In 2017, Amazon, Facebook, Twitter and YouTube went head to head for rights to stream NFL football games on Thursdays on their respective platforms, a battle many thought was starting a new arena in the streaming world. However, it seems this was merely a fluke as no other such race has happened in the streaming of sports since then.

When rights to showcase the Premier League matches in the U.K. were on the table in 2018, many thought there would be big money in store for the leagues biggest teams, according to Digiday. However, the hype proved to be just that as Amazon and Facebook cut deals for significantly lower than expected.

Amazon secured rights to show 20 Premier League games for three seasons in the U.K. for £90 million ($116 million), while Facebook spent £200 million ($259 million) to show all 380 matches per seasons from 2019 to 2022 in Southeast Asia. British broadcaster, Sky, on the other hand, paid an astounding £4.5 billion ($5.8 billion) to show most Premier League matches over three seasons in 2018.

“There’s no shortage of sports content across social networks, but the behavioral data shows consumption tends to be in a shallow way. They don’t lend themselves well to long-form content consumption,” Phil Stephan, director at sports marketing agency Two Circles told Digiday. “Users don’t engage with content for longer than a few minutes, and this will be a hard behavior to break if they look to push long-form live content on their platforms.”

The strategy for these social networks is to work with broadcasters, instead of competing with them.
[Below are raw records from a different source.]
- ATP + Dehydroglycine + 1-deoxy-D-xylulose 5-phosphate + H+ + IscS with bound sulfur + Nicotinamide adenine dinucleotide phosphate - reduced -> 4-Methyl-5-(2-phosphoethyl)-thiazole + AMP + CO2 + 2 H2O + IscS sulfur acceptor protein + Nicotinamide adenine dinucleotide phosphate + Diphosphate in the cytosol. Thiazole phosphate synthesis, encoded by DD616_RS07150 [WP_013855609_1] and WP_013855610.1 and WP_013855612.1 and DD616_RS14455 [WP_013857499_1] and thiI [WP_026028114_1].
- L-Cysteine + IscS sulfur acceptor protein -> L-Alanine + IscS with bound sulfur in the cytosol. ISC Cysteine desulfuration, encoded by DD616_RS14455 [WP_013857499_1].
- [2Fe-1S] desulfurated iron-sulfur cluster + IscS with bound sulfur + IscU scaffold protein -> 4 H+ + IscS sulfur acceptor protein + IscU with bound [2Fe-2S] cluster in the cytosol. ISC [2Fe-2S] regeneration, encoded by iscU [WP_010320409_1] and DD616_RS14455 [WP_013857499_1].
- Flavin adenine dinucleotide reduced + 2 Fe2+ + 2 IscS with bound sulfur + IscU with bound [2Fe-2S] cluster -> Flavin adenine dinucleotide oxidized + 6 H+ + 2 IscS sulfur acceptor protein + IscU with two bound [2Fe-2S] clusters in the cytosol. ISC [2Fe-2S] Synthesis II, encoded by iscU [WP_010320409_1] and cyaY [WP_013855517_1] and DD616_RS14455 [WP_013857499_1].
- Flavin adenine dinucleotide reduced + 2 H+ + IscU with two bound [2Fe-2S] clusters -> Flavin adenine dinucleotide oxidized + IscU with bound [4Fe-4S] cluster in the cytosol. ISC [4Fe-4S] Reduction, encoded by iscU [WP_010320409_1].
- 4 H+ + IscU with bound [4Fe-4S] cluster -> [4Fe-4S] iron-sulfur cluster + IscU scaffold protein in the cytosol. ISC [4Fe-4S] Transfer, encoded by iscA [WP_010320408_1] and iscU [WP_010320409_1].
- [4Fe-4S] iron-sulfur cluster + 2 S-Adenosyl-L-methionine + H+ + Nicotinamide adenine dinucleotide + Octanoate (protein bound) -> [2Fe-2S] iron-sulfur cluster + 2 5'-Deoxyadenosine + 2 Fe2+ + Lipoate (protein bound) + 2 L-Methionine + Nicotinamide adenine dinucleotide - reduced in the cytosol. Lipoate synthase, encoded by lipA [WP_013857343_1].
- [2Fe-2S] iron-sulfur cluster + S-Adenosyl-L-methionine + Dethiobiotin -> [2Fe-1S] desulfurated iron-sulfur cluster + Biotin + 5'-Deoxyadenosine + H+ + L-Methionine in the cytosol. Biotin synthase, encoded by WP_013856509.1.
- Dethiobiotin + 2 Sulfur <-> Biotin + Hydrogen sulfide in the cytosol. Biotin synthase (EC 2.8.1.6), encoded by WP_013857327.1.
- 5'-Deoxyadenosine + H2O -> 5'-deoxyribose + Adenine in the cytosol. 5'-deoxyadenosine nuclosidase, encoded by WP_013856098.1.
- Fe2+ + Protoporphyrin -> 2 H+ + Protoheme in the cytosol. Ferrochelatase (EC 4.99.1.1), no gene assigned.
- Fe2+ + Sirohydrochlorin -> 3 H+ + Siroheme in the cytosol. Sirohydrochlorin ferrochelatase (EC 4.99.1.4), encoded by WP_013855941.1 or WP_013867926.1.
- 4 H+ + IscU with bound [2Fe-2S] cluster -> [2Fe-2S] iron-sulfur cluster + IscU scaffold protein in the cytosol. ISC [2Fe-2S] Transfer, encoded by iscA [WP_010320408_1] and iscU [WP_010320409_1].
- IscS with bound sulfur + MoaD Protein with bound AMP + Nicotinamide adenine dinucleotide - reduced -> AMP + IscS sulfur acceptor protein + MoaD Protein with thiocarboxylate + Nicotinamide adenine dinucleotide in the cytosol. MoaD sulfuration (nadh, assumed), encoded by moaD [WP_010320680_1] and DD616_RS14455 [WP_013857499_1].
- Cyclic pyranopterin monophosphate + Cu2+ + 2 MoaD Protein with thiocarboxylate -> 5 H+ + 2 MoaD Protein with carboxylate + Molybdopterin in the cytosol. Molybdopterin synthase, encoded by moaD [WP_010320680_1] and WP_013857258.1.
- ATP + H+ + MoaD Protein with carboxylate -> MoaD Protein with bound AMP + Diphosphate in the cytosol. Molybdopterin synthase sulfurylase, encoded by WP_013856157.1 or WP_013867840.1.
- ATP + H+ + Molybdopterin -> Adenylated molybdopterin + Diphosphate in the cytosol. Molybdopterin adenylyltransferase (EC 2.7.7.75), encoded by moaB [WP_010320682_1].
- Molybdenum cofactor + Adenylated molybdopterin -> AMP + Bis-molybdenum cofactor + Cu2+ in the cytosol. Bis-molybdenum cofactor synthase, encoded by WP_013867839.1.
- Bis-molybdenum cofactor + GTP + H+ -> Bis-molybdopterin mono-guanine dinucleotide + Diphosphate in the cytosol. Bis-molybdopterin guanine dinucleotide synthase (single GDP), encoded by WP_029189837.1 or (WP_013856869.1 and WP_029189837.1).
- Bis-molybdopterin mono-guanine dinucleotide + GTP + H+ -> Bis-molybdopterin guanine dinucleotide + Diphosphate in the cytosol. Bis-molybdopterin guanine dinucleotide synthase, encoded by WP_029189837.1 or (WP_013856869.1 and WP_029189837.1).
- 2 H+ + Molybdate + Adenylated molybdopterin -> AMP + Cu2+ + H2O + Molybdenum cofactor in the cytosol. Molybdenum cofactor synthase, encoded by WP_013867839.1.
- ATP + L-Cysteine + L-Glutamate -> ADP + Gamma-L-Glutamyl-L-cysteine + H+ + Phosphate in the cytosol. Gamma-glutamylcysteine synthetase (EC 6.3.2.2), encoded by WP_029189845.1.
- ATP + Gamma-L-Glutamyl-L-cysteine + Glycine -> ADP + Reduced glutathione + H+ + Phosphate in the cytosol. Glutathione synthetase (EC 6.3.2.3), encoded by gshB [WP_040122940_1].
- Formaldehyde + Reduced glutathione <-> Hydroxymethylglutathione in the cytosol. Formaldehyde glutathione ligase (spontaneous) (EC 4.4.1.22), encoded by spontaneous.
- Hydroxymethylglutathione + Nicotinamide adenine dinucleotide <-> S-Formylglutathione + H+ + Nicotinamide adenine dinucleotide - reduced in the cytosol. Formaldehyde dehydrogenase (EC 1.1.1, 1.1.1.284), encoded by WP_013857421.1.
- S-Formylglutathione + H2O -> Formate + Reduced glutathione + H+ in the cytosol. S-Formylglutathione hydralase (EC 3.1.2.12), encoded by WP_013857422.1.
- Oxidized glutathione + H+ + Nicotinamide adenine dinucleotide phosphate - reduced <-> 2 Reduced glutathione + Nicotinamide adenine dinucleotide phosphate in the cytosol. Glutathione oxidoreductase (EC 1.8.1.7), encoded by WP_029189984.1.
- ATP + L-Glutamate + TRNA (Glu) -> AMP + L-Glutamyl-tRNA(Glu) + Diphosphate in the cytosol. Glutamyl-tRNA synthetase (EC 6.1.1.24), encoded by WP_013856240.1.
- L-Glutamyl-tRNA(Glu) + H+ + Nicotinamide adenine dinucleotide phosphate - reduced -> L-Glutamate 1-semialdehyde + Nicotinamide adenine dinucleotide phosphate + TRNA (Glu) in the cytosol. Glutamyl-tRNA reductase (EC 1.2.1.70), encoded by hemA [WP_013856265_1].
- L-Glutamate 1-semialdehyde <-> 5-Amino-4-oxopentanoate in the cytosol. Glutamate-1-semialdehyde aminotransferase (EC 5.4.3.8), encoded by WP_026028237.1.
- 2 5-Amino-4-oxopentanoate -> H+ + 2 H2O + Porphobilinogen in the cytosol. Porphobilinogen synthase (EC 4.2.1.24), encoded by hemB [WP_026028265_1].
- H2O + 4 Porphobilinogen -> Hydroxymethylbilane + 4 Ammonium in the cytosol. Hydroxymethylbilane synthase (EC 4.3.1.8), encoded by WP_026028808.1.
- Hydroxymethylbilane -> H2O + Uroporphyrinogen III in the cytosol. Uroporphyrinogen-III synthase (EC 4.2.1.75), encoded by WP_013855520.1.
- 2 S-Adenosyl-L-methionine + Uroporphyrinogen III -> 2 S-Adenosyl-L-homocysteine + Dihydrosirohydrochlorin + H+ in the cytosol. Uroporphyrinogen methyltransferase (EC 2.1.1.107), encoded by WP_013855941.1 or WP_013867926.1.
- Dihydrosirohydrochlorin + Nicotinamide adenine dinucleotide -> H+ + Nicotinamide adenine dinucleotide - reduced + Sirohydrochlorin in the cytosol. Sirohydrochlorin dehydrogenase (NAD) (EC 1.3.1.76), encoded by WP_013855941.1 or WP_013867926.1.
- 4 H+ + Uroporphyrinogen III -> 4 CO2 + Coproporphyrinogen III in the cytosol. Uroporphyrinogen decarboxylase (uroporphyrinogen III) (EC 4.1.1.37), encoded by WP_029189871.1.
- Coproporphyrinogen III + 2 H+ + O2 -> 2 CO2 + 2 H2O + Protoporphyrinogen IX in the cytosol. Coproporphyrinogen oxidase (O2 required) (EC 1.3.3.3), encoded by hemF [WP_010319908_1].
- 1.5 O2 + Protoporphyrinogen IX -> 3 H2O + Protoporphyrin in the cytosol. Protoporphyrinogen oxidase (aerobic) (EC 1.3.3.4), encoded by hemG [WP_013855605_1] or WP_013856267.1.
- 3 Fumarate + Protoporphyrinogen IX -> Protoporphyrin + 3 Succinate in the cytosol. Protoporphyrinogen oxidase (anaerobic) (EC 1.3.3.4), encoded by hemG [WP_013855605_1].
- 2 S-Adenosyl-L-methionine + Coproporphyrinogen III -> 2 CO2 + 2 5'-Deoxyadenosine + 2 L-Methionine + Protoporphyrinogen IX in the cytosol. Oxygen Independent coproporphyrinogen-III oxidase (EC 1.3.99.22), encoded by WP_013855648.1 or WP_013857825.1.
- L-Glutamate + 2-Oxo-3-hydroxy-4-phosphobutanoate <-> 2-Oxoglutarate + O-Phospho-4-hydroxy-L-threonine in the cytosol. O-Phospho-4-hydroxy-L-threonine:2-oxoglutarate aminotransferase (EC 2.6.1.52), encoded by WP_029189737.1.
- 2-Oxoglutarate + H+ + Isochorismate -> 2-succinyl-5-enolpyruvyl-6-hydroxy-3-cyclohexene-1-carboxylate + CO2 in the cytosol. 2-succinyl-5-enolpyruvyl-6-hydroxy-3-cyclohexene-1-carboxylate synthase (EC 2.2.1.9), encoded by WP_013856430.1.
- 2-succinyl-5-enolpyruvyl-6-hydroxy-3-cyclohexene-1-carboxylate -> 2-Succinyl-6-hydroxy-2,4-cyclohexadiene-1-carboxylate + Pyruvate in the cytosol. 2-succinyl-6-hydroxy-2,4-cyclohexadiene 1-carboxylate synthase (EC 4.2.99.20), encoded by WP_019280911.1.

Facebook for example, inked a deal with Fox Sports to create exclusive content for Facebook Watch, while Twitter has announced deals to show sports footage from Univision, ESPN, CBC Sports and Eurosport, instead of buying the rights themselves.

The lull in streaming sports can be attributed to the fact that tech platforms don’t get a big return on their investments, Digiday reported. In order to cash-out on these live events, these platforms need to be able to sell a lot of ads during halftime in-between overs, sets or rounds depending on the sport, which can be difficult as a lot of major sports tend to be country-specific.